[Records supplied — start]

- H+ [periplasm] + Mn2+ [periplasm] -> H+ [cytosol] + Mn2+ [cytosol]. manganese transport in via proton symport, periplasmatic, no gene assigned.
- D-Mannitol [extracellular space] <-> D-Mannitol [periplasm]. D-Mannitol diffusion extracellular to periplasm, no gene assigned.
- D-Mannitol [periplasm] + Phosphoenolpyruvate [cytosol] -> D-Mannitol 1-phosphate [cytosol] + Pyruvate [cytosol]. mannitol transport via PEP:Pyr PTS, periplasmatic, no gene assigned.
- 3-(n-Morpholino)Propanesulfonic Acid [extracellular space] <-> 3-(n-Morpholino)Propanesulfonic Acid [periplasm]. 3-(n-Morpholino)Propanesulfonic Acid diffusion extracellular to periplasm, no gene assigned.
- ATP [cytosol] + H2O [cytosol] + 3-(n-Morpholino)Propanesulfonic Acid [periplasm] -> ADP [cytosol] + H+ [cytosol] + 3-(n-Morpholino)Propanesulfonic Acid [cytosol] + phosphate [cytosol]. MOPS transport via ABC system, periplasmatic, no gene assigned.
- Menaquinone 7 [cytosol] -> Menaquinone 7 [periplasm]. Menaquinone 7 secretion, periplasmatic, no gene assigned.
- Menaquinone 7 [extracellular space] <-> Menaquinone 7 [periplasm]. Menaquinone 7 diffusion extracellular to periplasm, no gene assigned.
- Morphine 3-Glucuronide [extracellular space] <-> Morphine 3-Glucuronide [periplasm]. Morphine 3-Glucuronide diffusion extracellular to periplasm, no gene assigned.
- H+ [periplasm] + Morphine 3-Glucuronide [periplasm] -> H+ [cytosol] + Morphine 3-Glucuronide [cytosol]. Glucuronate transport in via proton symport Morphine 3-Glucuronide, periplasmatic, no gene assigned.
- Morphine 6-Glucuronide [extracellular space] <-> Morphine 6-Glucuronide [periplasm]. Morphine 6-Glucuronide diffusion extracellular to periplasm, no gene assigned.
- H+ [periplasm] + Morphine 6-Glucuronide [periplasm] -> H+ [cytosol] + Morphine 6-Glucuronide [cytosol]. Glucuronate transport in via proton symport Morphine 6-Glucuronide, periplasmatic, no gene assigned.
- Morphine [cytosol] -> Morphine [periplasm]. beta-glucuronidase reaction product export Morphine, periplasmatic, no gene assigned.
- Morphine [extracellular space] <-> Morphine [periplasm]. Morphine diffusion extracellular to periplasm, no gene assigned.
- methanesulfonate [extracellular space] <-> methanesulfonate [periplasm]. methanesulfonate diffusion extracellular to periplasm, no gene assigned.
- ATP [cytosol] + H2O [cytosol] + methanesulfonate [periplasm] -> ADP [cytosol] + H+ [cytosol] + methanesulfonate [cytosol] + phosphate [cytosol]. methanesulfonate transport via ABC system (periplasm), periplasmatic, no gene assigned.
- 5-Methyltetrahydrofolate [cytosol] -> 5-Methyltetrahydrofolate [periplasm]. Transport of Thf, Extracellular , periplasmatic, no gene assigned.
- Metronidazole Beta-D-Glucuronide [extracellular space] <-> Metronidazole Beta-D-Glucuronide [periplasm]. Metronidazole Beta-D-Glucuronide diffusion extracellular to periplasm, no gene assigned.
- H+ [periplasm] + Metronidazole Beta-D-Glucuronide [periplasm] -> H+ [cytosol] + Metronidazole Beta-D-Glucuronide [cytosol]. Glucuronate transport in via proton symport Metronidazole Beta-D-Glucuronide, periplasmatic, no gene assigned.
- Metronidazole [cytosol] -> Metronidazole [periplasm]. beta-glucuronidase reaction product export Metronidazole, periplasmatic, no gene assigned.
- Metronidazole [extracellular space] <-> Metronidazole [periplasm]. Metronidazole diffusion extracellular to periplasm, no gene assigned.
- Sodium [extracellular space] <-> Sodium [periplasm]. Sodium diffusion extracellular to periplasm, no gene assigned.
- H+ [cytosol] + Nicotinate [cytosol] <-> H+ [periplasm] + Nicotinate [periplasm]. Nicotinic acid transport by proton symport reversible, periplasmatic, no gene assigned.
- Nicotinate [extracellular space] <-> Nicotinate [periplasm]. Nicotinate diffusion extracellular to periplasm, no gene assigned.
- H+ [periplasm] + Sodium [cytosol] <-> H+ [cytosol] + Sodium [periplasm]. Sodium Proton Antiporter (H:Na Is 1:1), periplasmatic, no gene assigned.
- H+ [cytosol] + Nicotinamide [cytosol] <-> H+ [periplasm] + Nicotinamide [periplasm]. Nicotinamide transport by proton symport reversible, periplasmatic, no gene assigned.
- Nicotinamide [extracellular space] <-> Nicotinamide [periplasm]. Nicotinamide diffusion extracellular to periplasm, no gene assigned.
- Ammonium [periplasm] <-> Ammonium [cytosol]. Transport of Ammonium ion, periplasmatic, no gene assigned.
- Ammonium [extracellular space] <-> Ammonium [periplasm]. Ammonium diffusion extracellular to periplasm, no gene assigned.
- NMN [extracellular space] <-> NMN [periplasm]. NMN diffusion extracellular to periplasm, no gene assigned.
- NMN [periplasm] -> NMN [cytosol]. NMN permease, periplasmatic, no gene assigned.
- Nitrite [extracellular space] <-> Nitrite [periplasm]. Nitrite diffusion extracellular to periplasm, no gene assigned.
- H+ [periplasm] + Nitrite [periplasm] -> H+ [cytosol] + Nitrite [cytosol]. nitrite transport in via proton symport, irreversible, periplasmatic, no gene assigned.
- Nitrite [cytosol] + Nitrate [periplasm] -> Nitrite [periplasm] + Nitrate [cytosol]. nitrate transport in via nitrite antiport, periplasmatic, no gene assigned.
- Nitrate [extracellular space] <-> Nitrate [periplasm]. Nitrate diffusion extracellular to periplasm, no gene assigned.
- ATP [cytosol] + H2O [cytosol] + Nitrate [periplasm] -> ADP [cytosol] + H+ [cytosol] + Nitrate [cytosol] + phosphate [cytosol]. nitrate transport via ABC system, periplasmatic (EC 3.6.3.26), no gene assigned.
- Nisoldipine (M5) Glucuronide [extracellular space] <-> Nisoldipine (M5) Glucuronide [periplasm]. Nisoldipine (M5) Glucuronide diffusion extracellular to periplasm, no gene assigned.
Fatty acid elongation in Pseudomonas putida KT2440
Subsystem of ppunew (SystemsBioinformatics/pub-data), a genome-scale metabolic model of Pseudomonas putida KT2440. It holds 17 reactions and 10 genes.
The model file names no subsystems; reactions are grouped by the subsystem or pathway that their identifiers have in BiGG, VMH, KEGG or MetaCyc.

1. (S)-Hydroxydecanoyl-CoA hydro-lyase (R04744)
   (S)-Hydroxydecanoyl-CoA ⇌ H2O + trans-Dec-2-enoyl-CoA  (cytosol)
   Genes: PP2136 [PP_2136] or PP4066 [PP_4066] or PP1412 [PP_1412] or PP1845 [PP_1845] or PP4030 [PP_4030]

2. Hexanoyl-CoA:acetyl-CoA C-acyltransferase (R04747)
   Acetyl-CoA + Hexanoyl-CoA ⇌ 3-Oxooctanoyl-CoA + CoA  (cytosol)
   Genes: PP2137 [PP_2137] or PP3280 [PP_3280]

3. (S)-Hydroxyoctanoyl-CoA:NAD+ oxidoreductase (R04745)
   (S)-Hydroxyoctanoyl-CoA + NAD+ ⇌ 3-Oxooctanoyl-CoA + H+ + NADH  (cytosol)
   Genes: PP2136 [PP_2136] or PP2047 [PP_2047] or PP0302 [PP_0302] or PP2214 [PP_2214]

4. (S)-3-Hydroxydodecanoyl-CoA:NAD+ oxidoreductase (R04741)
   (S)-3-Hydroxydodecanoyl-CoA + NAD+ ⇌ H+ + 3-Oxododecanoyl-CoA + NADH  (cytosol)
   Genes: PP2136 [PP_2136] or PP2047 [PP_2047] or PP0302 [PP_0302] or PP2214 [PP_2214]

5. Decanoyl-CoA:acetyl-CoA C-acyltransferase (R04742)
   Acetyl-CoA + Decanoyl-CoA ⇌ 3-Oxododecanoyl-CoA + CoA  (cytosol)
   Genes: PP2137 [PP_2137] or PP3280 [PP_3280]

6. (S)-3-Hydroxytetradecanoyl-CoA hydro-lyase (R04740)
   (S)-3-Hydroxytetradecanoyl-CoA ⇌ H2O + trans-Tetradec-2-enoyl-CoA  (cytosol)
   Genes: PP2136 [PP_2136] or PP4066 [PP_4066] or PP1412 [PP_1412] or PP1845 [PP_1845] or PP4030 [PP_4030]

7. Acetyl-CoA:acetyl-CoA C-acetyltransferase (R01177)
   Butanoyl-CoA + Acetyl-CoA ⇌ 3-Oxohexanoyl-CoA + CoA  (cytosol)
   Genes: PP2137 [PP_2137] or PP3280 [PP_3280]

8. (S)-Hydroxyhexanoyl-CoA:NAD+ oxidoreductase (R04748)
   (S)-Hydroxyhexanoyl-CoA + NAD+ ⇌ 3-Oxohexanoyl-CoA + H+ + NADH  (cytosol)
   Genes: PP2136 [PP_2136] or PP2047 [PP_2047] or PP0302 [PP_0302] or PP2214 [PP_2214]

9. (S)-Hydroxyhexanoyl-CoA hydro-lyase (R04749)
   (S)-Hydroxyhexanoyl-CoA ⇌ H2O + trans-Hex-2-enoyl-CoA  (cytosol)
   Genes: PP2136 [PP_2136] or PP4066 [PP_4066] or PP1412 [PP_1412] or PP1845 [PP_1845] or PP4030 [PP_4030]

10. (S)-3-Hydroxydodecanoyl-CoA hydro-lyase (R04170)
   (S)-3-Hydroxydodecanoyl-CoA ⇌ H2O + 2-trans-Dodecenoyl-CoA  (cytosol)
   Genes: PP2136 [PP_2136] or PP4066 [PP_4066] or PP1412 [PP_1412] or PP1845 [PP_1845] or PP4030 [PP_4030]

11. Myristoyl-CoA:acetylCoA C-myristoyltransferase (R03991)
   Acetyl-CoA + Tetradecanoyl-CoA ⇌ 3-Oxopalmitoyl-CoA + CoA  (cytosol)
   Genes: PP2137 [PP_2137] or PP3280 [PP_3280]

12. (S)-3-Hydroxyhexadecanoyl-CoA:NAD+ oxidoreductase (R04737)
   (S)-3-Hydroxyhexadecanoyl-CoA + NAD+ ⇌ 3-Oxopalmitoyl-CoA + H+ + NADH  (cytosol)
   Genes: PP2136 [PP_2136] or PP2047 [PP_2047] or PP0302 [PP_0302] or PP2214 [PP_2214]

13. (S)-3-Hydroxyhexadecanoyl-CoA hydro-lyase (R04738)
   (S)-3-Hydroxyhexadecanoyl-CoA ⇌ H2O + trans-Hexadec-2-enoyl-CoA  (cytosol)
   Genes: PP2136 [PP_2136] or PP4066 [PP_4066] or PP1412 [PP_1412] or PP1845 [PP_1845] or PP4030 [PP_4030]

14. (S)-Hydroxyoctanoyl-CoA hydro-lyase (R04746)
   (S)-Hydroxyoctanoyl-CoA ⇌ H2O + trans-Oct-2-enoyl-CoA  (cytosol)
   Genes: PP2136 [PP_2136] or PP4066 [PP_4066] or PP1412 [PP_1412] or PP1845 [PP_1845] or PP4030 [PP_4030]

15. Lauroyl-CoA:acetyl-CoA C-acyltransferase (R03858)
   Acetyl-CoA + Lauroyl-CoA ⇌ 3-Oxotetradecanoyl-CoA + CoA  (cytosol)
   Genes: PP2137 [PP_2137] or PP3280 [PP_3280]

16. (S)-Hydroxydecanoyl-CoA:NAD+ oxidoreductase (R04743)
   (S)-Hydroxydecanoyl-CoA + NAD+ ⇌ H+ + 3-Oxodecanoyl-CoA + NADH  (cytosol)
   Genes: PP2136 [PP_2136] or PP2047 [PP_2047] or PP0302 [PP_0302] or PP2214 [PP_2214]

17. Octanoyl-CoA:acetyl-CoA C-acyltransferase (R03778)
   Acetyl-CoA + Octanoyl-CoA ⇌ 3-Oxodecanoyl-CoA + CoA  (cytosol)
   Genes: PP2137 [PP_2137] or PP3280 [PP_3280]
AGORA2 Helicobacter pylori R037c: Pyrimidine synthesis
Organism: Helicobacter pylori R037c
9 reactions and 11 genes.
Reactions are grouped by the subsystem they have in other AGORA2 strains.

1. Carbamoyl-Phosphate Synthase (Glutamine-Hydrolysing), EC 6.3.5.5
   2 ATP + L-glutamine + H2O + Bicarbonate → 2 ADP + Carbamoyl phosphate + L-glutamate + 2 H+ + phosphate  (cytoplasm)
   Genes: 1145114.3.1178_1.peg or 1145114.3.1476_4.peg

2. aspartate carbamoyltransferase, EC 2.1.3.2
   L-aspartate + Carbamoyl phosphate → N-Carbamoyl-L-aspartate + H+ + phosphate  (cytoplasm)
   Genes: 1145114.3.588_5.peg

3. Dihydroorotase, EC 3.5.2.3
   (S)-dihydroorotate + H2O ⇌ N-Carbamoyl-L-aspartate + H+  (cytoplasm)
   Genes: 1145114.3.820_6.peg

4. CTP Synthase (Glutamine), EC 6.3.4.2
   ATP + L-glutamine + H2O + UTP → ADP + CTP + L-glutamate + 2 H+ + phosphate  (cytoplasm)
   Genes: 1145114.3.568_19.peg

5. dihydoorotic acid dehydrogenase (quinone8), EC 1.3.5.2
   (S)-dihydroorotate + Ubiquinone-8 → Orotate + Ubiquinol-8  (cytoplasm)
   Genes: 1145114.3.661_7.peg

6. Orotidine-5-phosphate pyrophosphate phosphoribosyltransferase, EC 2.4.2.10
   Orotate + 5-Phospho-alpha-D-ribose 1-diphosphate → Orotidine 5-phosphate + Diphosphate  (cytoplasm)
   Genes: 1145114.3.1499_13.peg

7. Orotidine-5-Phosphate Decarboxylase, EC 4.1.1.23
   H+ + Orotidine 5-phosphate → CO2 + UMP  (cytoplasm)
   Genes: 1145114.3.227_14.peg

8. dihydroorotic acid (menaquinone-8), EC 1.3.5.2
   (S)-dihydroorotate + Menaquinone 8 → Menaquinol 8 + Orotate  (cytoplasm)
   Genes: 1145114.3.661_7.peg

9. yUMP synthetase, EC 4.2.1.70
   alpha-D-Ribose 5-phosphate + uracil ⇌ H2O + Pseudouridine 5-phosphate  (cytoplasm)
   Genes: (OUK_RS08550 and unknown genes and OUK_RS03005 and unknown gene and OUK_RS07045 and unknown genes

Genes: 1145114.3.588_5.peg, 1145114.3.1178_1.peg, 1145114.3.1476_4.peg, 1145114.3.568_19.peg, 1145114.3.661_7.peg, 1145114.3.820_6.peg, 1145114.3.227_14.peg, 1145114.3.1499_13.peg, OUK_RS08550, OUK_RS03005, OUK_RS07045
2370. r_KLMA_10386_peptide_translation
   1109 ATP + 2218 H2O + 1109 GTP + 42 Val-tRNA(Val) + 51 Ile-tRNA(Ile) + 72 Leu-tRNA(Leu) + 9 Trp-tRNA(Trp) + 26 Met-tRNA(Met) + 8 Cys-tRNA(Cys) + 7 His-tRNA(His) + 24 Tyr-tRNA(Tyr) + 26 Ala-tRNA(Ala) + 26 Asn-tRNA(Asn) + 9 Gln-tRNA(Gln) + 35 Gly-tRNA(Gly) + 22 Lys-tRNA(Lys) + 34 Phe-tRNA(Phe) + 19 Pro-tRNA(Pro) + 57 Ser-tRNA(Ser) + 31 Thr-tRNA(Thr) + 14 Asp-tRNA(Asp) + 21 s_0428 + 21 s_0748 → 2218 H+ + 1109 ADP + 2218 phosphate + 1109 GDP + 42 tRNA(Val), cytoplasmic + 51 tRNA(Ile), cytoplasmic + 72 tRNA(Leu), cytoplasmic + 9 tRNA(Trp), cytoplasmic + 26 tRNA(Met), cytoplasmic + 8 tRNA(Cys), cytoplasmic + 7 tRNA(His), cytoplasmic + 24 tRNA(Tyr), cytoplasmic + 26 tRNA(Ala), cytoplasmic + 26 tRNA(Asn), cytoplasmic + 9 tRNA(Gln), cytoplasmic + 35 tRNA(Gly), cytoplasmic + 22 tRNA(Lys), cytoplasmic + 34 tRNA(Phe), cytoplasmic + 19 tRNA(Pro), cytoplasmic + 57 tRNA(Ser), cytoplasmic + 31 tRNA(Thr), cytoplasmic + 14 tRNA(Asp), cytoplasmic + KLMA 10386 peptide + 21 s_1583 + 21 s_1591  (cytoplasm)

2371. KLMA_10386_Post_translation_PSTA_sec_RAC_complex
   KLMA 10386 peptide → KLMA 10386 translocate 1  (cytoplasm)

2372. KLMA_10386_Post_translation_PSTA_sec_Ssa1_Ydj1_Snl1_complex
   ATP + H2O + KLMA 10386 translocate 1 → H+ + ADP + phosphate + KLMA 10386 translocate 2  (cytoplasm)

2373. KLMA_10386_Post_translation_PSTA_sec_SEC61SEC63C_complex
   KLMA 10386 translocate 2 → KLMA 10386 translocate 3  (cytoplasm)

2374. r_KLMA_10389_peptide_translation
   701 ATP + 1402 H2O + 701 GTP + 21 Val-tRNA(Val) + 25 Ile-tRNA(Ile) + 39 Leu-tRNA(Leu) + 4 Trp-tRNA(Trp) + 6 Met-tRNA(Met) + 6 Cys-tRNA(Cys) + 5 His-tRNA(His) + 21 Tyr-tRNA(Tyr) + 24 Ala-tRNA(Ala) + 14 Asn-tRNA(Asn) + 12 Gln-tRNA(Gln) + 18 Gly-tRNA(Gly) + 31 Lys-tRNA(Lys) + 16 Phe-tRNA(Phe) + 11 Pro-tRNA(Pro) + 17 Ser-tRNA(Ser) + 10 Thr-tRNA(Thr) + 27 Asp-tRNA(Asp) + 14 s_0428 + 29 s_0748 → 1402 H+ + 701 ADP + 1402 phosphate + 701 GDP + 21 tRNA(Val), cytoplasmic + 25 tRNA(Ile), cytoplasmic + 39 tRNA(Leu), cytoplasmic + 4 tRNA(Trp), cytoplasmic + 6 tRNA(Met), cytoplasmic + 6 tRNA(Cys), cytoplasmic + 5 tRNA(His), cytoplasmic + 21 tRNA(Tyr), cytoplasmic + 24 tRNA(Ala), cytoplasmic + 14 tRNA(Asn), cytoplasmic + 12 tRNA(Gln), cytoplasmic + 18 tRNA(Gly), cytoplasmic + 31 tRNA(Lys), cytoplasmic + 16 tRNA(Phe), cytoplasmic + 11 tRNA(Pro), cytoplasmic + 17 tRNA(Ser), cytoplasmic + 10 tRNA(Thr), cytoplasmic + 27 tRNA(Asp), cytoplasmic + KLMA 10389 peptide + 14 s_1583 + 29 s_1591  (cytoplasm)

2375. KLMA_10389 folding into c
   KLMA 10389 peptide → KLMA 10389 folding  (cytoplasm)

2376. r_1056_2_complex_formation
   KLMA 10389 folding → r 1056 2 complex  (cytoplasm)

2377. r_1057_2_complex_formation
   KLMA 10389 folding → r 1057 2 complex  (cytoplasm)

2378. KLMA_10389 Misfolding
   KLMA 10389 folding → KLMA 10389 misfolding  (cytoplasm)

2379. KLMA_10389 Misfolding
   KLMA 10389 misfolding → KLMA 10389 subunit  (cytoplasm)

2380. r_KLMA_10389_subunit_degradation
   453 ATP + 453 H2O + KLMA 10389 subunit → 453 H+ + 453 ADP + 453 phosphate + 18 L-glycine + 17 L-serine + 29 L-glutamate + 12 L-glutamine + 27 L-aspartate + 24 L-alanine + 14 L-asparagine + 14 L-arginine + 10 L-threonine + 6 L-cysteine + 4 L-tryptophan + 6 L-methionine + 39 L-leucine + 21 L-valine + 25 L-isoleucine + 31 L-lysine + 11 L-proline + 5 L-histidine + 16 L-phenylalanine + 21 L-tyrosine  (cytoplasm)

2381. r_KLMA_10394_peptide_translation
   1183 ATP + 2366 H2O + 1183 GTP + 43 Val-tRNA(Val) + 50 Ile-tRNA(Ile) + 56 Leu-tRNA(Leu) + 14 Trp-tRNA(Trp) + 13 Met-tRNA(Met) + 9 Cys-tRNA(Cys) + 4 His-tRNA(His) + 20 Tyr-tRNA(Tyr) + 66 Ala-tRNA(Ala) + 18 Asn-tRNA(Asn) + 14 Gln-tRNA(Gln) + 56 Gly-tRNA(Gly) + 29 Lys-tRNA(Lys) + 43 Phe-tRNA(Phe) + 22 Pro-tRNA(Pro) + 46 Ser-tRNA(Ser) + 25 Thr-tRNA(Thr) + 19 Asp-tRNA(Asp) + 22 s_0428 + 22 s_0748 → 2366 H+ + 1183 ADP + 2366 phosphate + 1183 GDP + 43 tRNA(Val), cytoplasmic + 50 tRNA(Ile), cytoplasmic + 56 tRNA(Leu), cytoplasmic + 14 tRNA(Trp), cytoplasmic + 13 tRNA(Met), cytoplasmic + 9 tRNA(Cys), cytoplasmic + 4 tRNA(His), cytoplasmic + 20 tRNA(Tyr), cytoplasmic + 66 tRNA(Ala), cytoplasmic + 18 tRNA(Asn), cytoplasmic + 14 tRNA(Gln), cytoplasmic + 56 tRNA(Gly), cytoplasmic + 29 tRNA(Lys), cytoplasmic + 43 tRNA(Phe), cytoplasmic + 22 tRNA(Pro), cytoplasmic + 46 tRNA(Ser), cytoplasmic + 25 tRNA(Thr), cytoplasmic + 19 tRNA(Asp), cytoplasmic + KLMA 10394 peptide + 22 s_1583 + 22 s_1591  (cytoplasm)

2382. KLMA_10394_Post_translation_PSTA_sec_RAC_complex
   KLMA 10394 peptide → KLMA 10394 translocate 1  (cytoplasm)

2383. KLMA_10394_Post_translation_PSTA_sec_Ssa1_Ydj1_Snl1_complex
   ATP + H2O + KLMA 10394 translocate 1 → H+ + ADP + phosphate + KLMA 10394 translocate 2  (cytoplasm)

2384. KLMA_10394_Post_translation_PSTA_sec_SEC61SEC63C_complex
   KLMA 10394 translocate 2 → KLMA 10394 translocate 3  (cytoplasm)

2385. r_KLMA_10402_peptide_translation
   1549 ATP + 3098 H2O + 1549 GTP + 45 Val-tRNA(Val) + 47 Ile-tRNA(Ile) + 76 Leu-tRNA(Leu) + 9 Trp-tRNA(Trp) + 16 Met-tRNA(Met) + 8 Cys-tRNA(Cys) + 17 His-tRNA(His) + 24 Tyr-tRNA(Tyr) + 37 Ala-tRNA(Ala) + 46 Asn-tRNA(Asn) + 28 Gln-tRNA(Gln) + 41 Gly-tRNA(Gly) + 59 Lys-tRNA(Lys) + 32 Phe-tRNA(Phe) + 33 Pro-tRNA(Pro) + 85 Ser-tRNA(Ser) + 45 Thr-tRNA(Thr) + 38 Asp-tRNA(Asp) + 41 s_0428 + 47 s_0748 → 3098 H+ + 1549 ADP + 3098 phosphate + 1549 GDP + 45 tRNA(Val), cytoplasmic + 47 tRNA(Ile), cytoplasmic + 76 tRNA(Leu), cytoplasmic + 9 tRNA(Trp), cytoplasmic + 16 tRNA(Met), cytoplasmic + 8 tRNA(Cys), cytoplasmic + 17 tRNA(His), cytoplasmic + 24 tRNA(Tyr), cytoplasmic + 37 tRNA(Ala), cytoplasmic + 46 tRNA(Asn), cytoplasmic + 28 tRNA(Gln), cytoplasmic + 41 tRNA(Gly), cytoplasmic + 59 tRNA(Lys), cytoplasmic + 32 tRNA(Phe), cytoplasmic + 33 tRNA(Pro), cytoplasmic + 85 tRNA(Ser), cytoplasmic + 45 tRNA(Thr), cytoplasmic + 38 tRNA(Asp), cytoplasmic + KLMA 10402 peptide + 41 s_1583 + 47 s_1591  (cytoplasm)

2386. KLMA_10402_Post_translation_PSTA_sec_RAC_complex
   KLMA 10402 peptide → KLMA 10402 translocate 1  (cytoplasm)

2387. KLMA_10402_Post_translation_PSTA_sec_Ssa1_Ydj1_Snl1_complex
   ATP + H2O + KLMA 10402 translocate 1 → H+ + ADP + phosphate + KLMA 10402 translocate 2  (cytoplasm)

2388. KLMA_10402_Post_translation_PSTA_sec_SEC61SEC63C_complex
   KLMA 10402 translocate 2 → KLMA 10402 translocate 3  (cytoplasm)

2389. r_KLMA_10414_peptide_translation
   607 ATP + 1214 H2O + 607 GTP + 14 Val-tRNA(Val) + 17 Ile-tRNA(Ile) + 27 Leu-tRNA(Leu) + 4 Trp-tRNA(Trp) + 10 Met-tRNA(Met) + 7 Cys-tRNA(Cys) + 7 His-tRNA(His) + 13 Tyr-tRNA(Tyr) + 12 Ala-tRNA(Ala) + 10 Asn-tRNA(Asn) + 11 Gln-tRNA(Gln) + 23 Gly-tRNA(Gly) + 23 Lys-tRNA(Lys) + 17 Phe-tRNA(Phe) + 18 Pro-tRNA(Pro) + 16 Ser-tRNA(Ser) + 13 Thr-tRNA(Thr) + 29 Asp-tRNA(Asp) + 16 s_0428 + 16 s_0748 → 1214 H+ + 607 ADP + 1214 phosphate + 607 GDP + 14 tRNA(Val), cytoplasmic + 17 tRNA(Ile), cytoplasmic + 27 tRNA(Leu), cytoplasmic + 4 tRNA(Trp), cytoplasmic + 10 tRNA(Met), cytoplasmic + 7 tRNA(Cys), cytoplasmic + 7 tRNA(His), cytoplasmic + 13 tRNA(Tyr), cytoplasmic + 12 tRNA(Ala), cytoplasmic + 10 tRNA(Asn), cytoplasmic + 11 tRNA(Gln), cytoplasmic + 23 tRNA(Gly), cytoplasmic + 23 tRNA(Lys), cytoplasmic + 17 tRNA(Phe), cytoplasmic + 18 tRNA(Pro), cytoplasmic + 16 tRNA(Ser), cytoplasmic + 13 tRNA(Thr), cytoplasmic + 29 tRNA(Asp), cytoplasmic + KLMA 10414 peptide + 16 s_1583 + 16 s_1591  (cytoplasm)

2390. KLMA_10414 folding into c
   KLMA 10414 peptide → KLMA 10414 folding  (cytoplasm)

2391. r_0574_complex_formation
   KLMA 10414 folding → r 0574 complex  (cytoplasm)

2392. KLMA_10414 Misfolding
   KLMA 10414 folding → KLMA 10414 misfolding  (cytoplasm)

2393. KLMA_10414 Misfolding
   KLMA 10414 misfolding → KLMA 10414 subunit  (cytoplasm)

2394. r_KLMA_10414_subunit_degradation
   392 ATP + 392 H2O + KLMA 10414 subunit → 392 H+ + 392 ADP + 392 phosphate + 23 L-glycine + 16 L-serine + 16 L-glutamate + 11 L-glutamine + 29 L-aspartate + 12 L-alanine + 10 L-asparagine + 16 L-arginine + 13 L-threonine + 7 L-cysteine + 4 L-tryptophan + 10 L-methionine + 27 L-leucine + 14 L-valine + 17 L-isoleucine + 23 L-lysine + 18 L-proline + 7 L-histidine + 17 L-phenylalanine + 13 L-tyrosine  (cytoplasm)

[Records supplied — finish]

**How to complete this task**
Set the lines down exactly, from the first line of the records to the line where "- Menaquinone 7 [extracellular" appears, with both ends kept.

**Response area**
- H+ [periplasm] + Mn2+ [periplasm] -> H+ [cytosol] + Mn2+ [cytosol]. manganese transport in via proton symport, periplasmatic, no gene assigned.
- D-Mannitol [extracellular space] <-> D-Mannitol [periplasm]. D-Mannitol diffusion extracellular to periplasm, no gene assigned.
- D-Mannitol [periplasm] + Phosphoenolpyruvate [cytosol] -> D-Mannitol 1-phosphate [cytosol] + Pyruvate [cytosol]. mannitol transport via PEP:Pyr PTS, periplasmatic, no gene assigned.
- 3-(n-Morpholino)Propanesulfonic Acid [extracellular space] <-> 3-(n-Morpholino)Propanesulfonic Acid [periplasm]. 3-(n-Morpholino)Propanesulfonic Acid diffusion extracellular to periplasm, no gene assigned.
- ATP [cytosol] + H2O [cytosol] + 3-(n-Morpholino)Propanesulfonic Acid [periplasm] -> ADP [cytosol] + H+ [cytosol] + 3-(n-Morpholino)Propanesulfonic Acid [cytosol] + phosphate [cytosol]. MOPS transport via ABC system, periplasmatic, no gene assigned.
- Menaquinone 7 [cytosol] -> Menaquinone 7 [periplasm]. Menaquinone 7 secretion, periplasmatic, no gene assigned.
- Menaquinone 7 [extracellular space] <-> Menaquinone 7 [periplasm]. Menaquinone 7 diffusion extracellular to periplasm, no gene assigned.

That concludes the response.